From 2016 to 2017, the number of deficiencies fell slightly, from 120,900 to 116,000; the number of surveys also dropped slightly, from 72,900 to 70,400.

But one encouraging aspect was that 94% of deficiencies were identified as “less serious;” more than 100,000 less serious deficiencies were identified per year, while more serious ones came in at an average of 7,100 a year.

About 31% of SNFs had a repeat deficiency, and the states with the highest percentages of SNFs with at least one repeat deficiency were Washington D.C., Maryland, Connecticut, Washington state, and Delaware. Massachusetts, New Hampshire, Georgia, Hawaii, and Rhode Island had the lowest percentage of nursing homes with at least one repeat deficiency.

In a previous report, the OIG found seven of nine state agencies did not always verify SNFs’ correction of deficiencies, as is required, and that combined with the new findings suggests that SNFs may be falling short in making changes to prevent deficiencies, the agency said.

“The findings from our previous report and our data analysis for this data brief suggest that nursing homes may not have been properly implementing systemic changes to ensure that deficiencies do not recur,” the report said.
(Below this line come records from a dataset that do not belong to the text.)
A KEGG organism pathway
Organism: Streptomyces albidicamelliae (Prokaryotes > Bacteria > Actinomycetota > Streptomyces)
Only part of this genome's gene assignments is listed here.

[Interactions and regulation (reference wiring, genes placed by orthology)]
Key: -> activation, -| inhibition, => induced expression, =| repressed expression, --- binding, -+- dissociation, ..> indirect effect, -/- lost interaction, ... state change.
Orthophosphate is linked to the complex of pstA + pstC + pstS (relation type not given)
Molybdate is linked to modA (relation type not given)
L-Glutamate is linked to N8I86_27890 [gluB] (relation type not given)
Galactose oligosaccharide/Cyclomaltodextrin/Maltodextrin is linked to N8I86_12465 [ganP] (relation type not given)
L-Valine/L-Leucine/L-Isoleucine is linked to N8I86_11200 [livM] (relation type not given)
Oligopeptide is linked to N8I86_24625 [oppC] (relation type not given)
N-Acetyl-D-glucosamine is linked to ngcE (relation type not given)
Cellobiose is linked to N8I86_15380 [cebF] (relation type not given)
Phospholipid is linked to N8I86_37445 [mlaD] (relation type not given)
D-Xylose is linked to N8I86_28800 [xylF] (relation type not given)
D-Galactofuranose is linked to N8I86_02210 [ytfT] (relation type not given)
Cobalt ion is linked to the complex of cbiQ + N8I86_22510 [cbiM] (relation type not given)
Nickel is linked to the complex of cbiQ + N8I86_22510 [cbiM] (relation type not given)
Biotin is linked to N8I86_14460 [bioY] (relation type not given)
D-Rhamnose is linked to rhaS (relation type not given)
Biotin is linked to N8I86_14460 [bioY] (relation type not given)

[Genes]
N8I86_11200: branched-chain amino acid ABC transporter permease [K01998]
N8I86_22510: energy-coupling factor ABC transporter permease [K02007]
cbiQ (N8I86_22505): cobalt/nickel transport system permease protein [K02008]
modA (N8I86_07565): molybdate transport system substrate-binding protein [K02020]
pstC (N8I86_18630): phosphate transport system permease protein [K02037]
pstA (N8I86_18625): phosphate transport system permease protein [K02038]
pstS (N8I86_18635): phosphate transport system substrate-binding protein [K02040]
N8I86_37445: MCE family protein [K02067]
N8I86_14460: biotin transporter BioY [K03523]
rbsD (N8I86_15125): D-ribose pyranase [K06726; EC 5.4.99.62]
ftsX (N8I86_16255): cell division transport system permease protein [K09811]
ftsE (N8I86_16260): cell division transport system ATP-binding protein [K09812]
N8I86_27890: glutamate ABC transporter substrate-binding protein [K10005]
ngcE (N8I86_28780): N-acetylglucosamine transport system substrate-binding protein [K10200]
N8I86_15380: sugar ABC transporter permease [K10241]
N8I86_28800: substrate-binding domain-containing protein [K10543]
chvE (N8I86_13330): putative multiple sugar transport system substrate-binding protein [K10546]
gguB (N8I86_13340): putative multiple sugar transport system permease protein [K10547]
gguA (N8I86_13335): putative multiple sugar transport system ATP-binding protein [K10548; EC 7.5.2.-]
rhaS (N8I86_32775): rhamnose transport system substrate-binding protein [K10559]
N8I86_24625: ABC transporter permease [K15582]
N8I86_12465: sugar ABC transporter permease [K15771]
cydD (N8I86_19485): ATP-binding cassette, subfamily C, bacterial CydCD [K16014]
N8I86_13555: ABC transporter ATP-binding protein/permease [K18887]
N8I86_02210: ABC transporter permease [K23509]

Name of this pathway: ABC transporters - Streptomyces albidicamelliae
KEGG pathway sabd02010
Class: Environmental Information Processing > Membrane transport

The ATP-binding cassette (ABC) transporters form one of the largest known protein families, and are widespread in bacteria, archaea, and eukaryotes. They couple ATP hydrolysis to active transport of a wide variety of substrates such as ions, sugars, lipids, sterols, peptides, proteins, and drugs. The structure of a prokaryotic ABC transporter usually consists of three components; typically two integral membrane proteins each having six transmembrane segments, two peripheral proteins that bind and hydrolyze ATP, and a periplasmic (or lipoprotein) substrate-binding protein. Many of the genes for the three components form operons as in fact observed in many bacterial and archaeal genomes. On the other hand, in a typical eukaryotic ABC transporter, the membrane spanning protein and the ATP-binding protein are fused, forming a multi-domain protein with the membrane-spanning domain (MSD) and the nucleotide-binding domain (NBD).
Ubiquinone and other terpenoid-quinone biosynthesis in Schlesneria paludicola DSM 18645
Subsystem of AGORA2 Schlesneria paludicola DSM 18645, a genome-scale metabolic model of Schlesneria paludicola DSM 18645, version 2.01. It holds 14 reactions and 12 genes.

reaction | equation | compartment | EC | gene rule | PMID
AMMQLT8: S-adenosylmethione:2-demthylmenaquinole methyltransferase (menaquinone 8) | 2-Demethylmenaquinol 8 + S-Adenosyl-L-methionine => S-Adenosyl-L-homocysteine + H+ + Menaquinol 8 | cytosol | 2.1.1.163 | 1123242.3.peg.1449 | -
AMMQT8r: S-adenosylmethione:2-demthylmenaquinone methyltransferase (menaquinone 8) | 2-Demethylmenaquinone 8 + S-Adenosyl-L-methionine <=> S-Adenosyl-L-homocysteine + H+ + Menaquinone 8 | cytosol | - | g.24393.CDS.1754 | -
DMQMT2: 3-demethylubiquinone-9 3-o-methyltransferase | S-Adenosyl-L-methionine + 2-Octaprenyl-3-methyl-5-hydroxy-6-methoxy-1,4-benzoquinone <=> S-Adenosyl-L-homocysteine + Ubiquinone-8 | cytosol | 2.1.1.64 | 1123242.3.1078_10.peg | -
PHYQS: 2-heptaprenyl-1,4-naphthoquinone methyltransferase (EC 2.1.1.163) | S-Adenosyl-L-methionine + Demethylphylloquinone <=> S-Adenosyl-L-homocysteine + H+ + phylloquinone | cytosol | 2.1.1.- | g.24393.CDS.1754 | -
CHDHR: Chorismate dehydratase | chorismate => 3-[(1-Carboxyvinyl)oxy]benzoate + H2O | cytosol | - | 1123242.3.2769.peg | -
ADXFTSNT: Aminodeoxyfutalosine synthase | 3-[(1-Carboxyvinyl)oxy]benzoate + S-Adenosyl-L-methionine + H2O => 6-Amino-6-deoxyfutalosine + Bicarbonate + L-methionine | cytosol | - | 1123242.3.1083.peg | -
DMQMT: 3-Dimethylubiquinonol 3-methyltransferase | 2-Octaprenyl-3-methyl-5-hydroxy-6-methoxy-1,4-benzoquinol + S-Adenosyl-L-methionine => S-Adenosyl-L-homocysteine + H+ + Ubiquinol-8 | cytosol | 2.1.1.64 | 1123242.3.peg.1078 | -
DXFTOR: Dehypoxanthine futalosine:S-adenosyl-L-methionine oxidoreductase (cyclizing) | S-Adenosyl-L-methionine + Dehypoxanthine futalosinate => Cyclic dehypoxanthine futalosine + 5-Deoxyadenosine + H+ + L-methionine | cytosol | - | 1123242.3.2768.peg | -
DH6NPHS: 1,4-dihydroxy-6-naphthoate synthase (predicted reaction) | Cyclic dehypoxanthine futalosine => 1,4-dihydroxy-6-naphthoate + D-Glyceraldehyde | cytosol | - | 1123242.3.2084.peg | -
HBZOPT: Hydroxybenzoate octaprenyltransferase | 4-hydroxybenzoate + all-trans-Octaprenyl diphosphate => 3-Octaprenyl-4-hydroxybenzoate + Diphosphate | cytosol | 2.5.1.39 | 1123242.3.1776_5.peg | -
OPHBDC: Octaprenyl-hydroxybenzoate decarboxylase | 3-Octaprenyl-4-hydroxybenzoate + H+ => 2-Octaprenylphenol + CO2 | cytosol | 4.1.1.- | 1123242.3.1450_6.peg or 1123242.3.6415_6.peg | -
OPHHX: 2-Octaprenylphenol hydroxylase | 2-Octaprenylphenol + 0.5 O2 => 2-Octaprenyl-6-hydroxyphenol | cytosol | - | 1123242.3.peg.2144 | -
OHPHM: 2-octaprenyl-6-hydroxyphenol methylase | 2-Octaprenyl-6-hydroxyphenol + S-Adenosyl-L-methionine => 2-Octaprenyl-6-methoxyphenol + S-Adenosyl-L-homocysteine + H+ | cytosol | 2.1.1.222, 2.1.1.64 | 1123242.3.1078_10.peg | -
OMBZLM: 2-Octaprenyl-6-methoxy-benzoquinol methylase | 2-Octaprenyl-6-methoxy-1,4-benzoquinol + S-Adenosyl-L-methionine => 2-Octaprenyl-3-methyl-6-methoxy- 1,4-benzoquinol + S-Adenosyl-L-homocysteine + H+ | cytosol | 2.1.1.201 | 1123242.3.peg.1449 | -
AMP biosynthesis via salvage pathway in Adlercreutzia rubneri

Class: Purine metabolism. Proteins placed by automatic annotation (unreviewed entries).

Sub-pathway: AMP from ADP
Step 1 of 1: adenylate kinase (EC 2.7.4.3). Genes: adk (GO707_04505, A0A7K1T4E9)
  AMP + ATP = 2 ADP [RHEA:12973]

Sub-pathway: AMP from adenine
Step 1 of 1: adenine phosphoribosyltransferase (EC 2.4.2.7). Genes: apt (GO707_09435, A0A7K1T7C9)
  AMP + diphosphate = 5-phospho-alpha-D-ribose 1-diphosphate + adenine [RHEA:16609]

To compile its new report, the OIG reviewed nursing home deficiencies identified by state survey agencies across the U.S. for calendar years 2013 through 2017. The OIG primarily used data from the Centers for Medicare & Medicaid Services’ (CMS) Certification and Survey Provider Enhanced Reporting (CASPER) system, also drawing from Minimum Data Set (MDS) reports from the CMS website — but the analysis had some limitations, the OIG noted.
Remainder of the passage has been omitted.